OUTSIDE THE BOX
THE headline on the Philippine news web site Rappler.com read “80% of PHL businesses plan to increase salaries.” When you read something like that, you know you are going to an uncommon place. The conventional wisdom is that business rarely raises its labor costs without a compelling reason, usually labor unrest and dissatisfaction.
However, there are two main reasons for a business to increase wages. The first concern is that there is a looming shortage of the kind of workers a business needs and businesses does not want to lose employees to other companies.
The second reason to raise compensation is to prepare for increased business in the future that will require experienced employees. In times when sales and production are increasing, you do not want to have to train new employees. A smart business raises salaries before the wave of increased workload comes. You want your staff to be happy with their job before you start asking them for more productivity.

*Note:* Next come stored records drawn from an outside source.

Organism: Mus musculus
Source: Enrichr library MGI Mammalian Phenotype 2017
Set type: genes associated with a phenotype

Genes (9):
- Gpr143 (G protein-coupled receptor 143)
- Scrib (scribbled planar cell polarity)
- Pax2 (paired box 2)
- Nmnat2 (nicotinamide nucleotide adenylyltransferase 2)
- Ephb1 (Eph receptor B1)
- Pou4f2 (POU domain, class 4, transcription factor 2)
- Gap43 (growth associated protein 43)
- Vax1 (ventral anterior homeobox 1)
- Vax2 (ventral anterior homeobox 2)

Gene set: MP:0001332 abnormal optic nerve innervation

When only 20 percent of Philippine employers do not intend to raise wages between now and the end of the year—that is an important story.
One business consultant theorized that the reason that employers are increasing wages was that they were not hiring any additional people and that is bad. In looking at the rest of the Rappler article, I do not buy the premise behind that argument.
The increasing salary expectations came from the latest Grant Thornton International Business Report, which asks specific questions of a large variety of businesses around the globe. In response to the question of new hiring, in the second quarter only 28 percent of the businesses expect to add new employees in the next 12 months, lower than the 42 percent in the first quarter.
The reason I do not think that a slowdown in hiring is a negative is that many businesses do not necessarily require new employees to increase revenues and profits. A supermarket needs more cashiers, for example, as sales volume grows. But for other businesses like mine, I need another computer and more speed from my Internet connection. A medium-sized manufacturing or food-processing company might find it more cost effective to upgrade its machinery for use by better, more experienced employees rather than to hire more warm bodies.
The heart of the Grant Thornton survey though is business optimism. For the second quarter of 2012, local businesses are the 2nd (behind Peru and tied with Chile) most optimistic in the world regarding the local economy. The Philippines score was 90 versus 23 for Asean and globally.
The constraints and hindrances to doing business range from IT infrastructure to the shortage of long-term finance. However, about 75 percent of all the local businesses surveyed did not see any major constraints to business. While 22 percent said they had a problem with having enough working capital, that means 78 percent did not have that problem. Worry about a shortage of long-term financing was a concern for 18 percent, 82 percent did not have that worry. See what I mean?
Forty percent of all businesses expect profits to be higher. Half are concerned about a drop in revenues. 40 percent expecting higher profits is certainly a reason for optimism. And the second percentage regarding a concern about dropping revenues is not true. It should be 100 percent. Every business owner I know, no matter how good business is today is always worried about future sales going down.
And about those salary increases, 25 percent of all businesses are worried about a skilled labor shortage.
Why are businesses so optimistic? All the gloom and doom for the last four years about the global economic catastrophe hitting the Philippines, the call-center business going back to India, and dropping overseas Filipino workers remittances, among other disasters, just have not happened and show little indication of happening in the reasonable future. While the debt typhoon pounds the rest of the world, let’s build businesses and make money in the storm-free Philippines.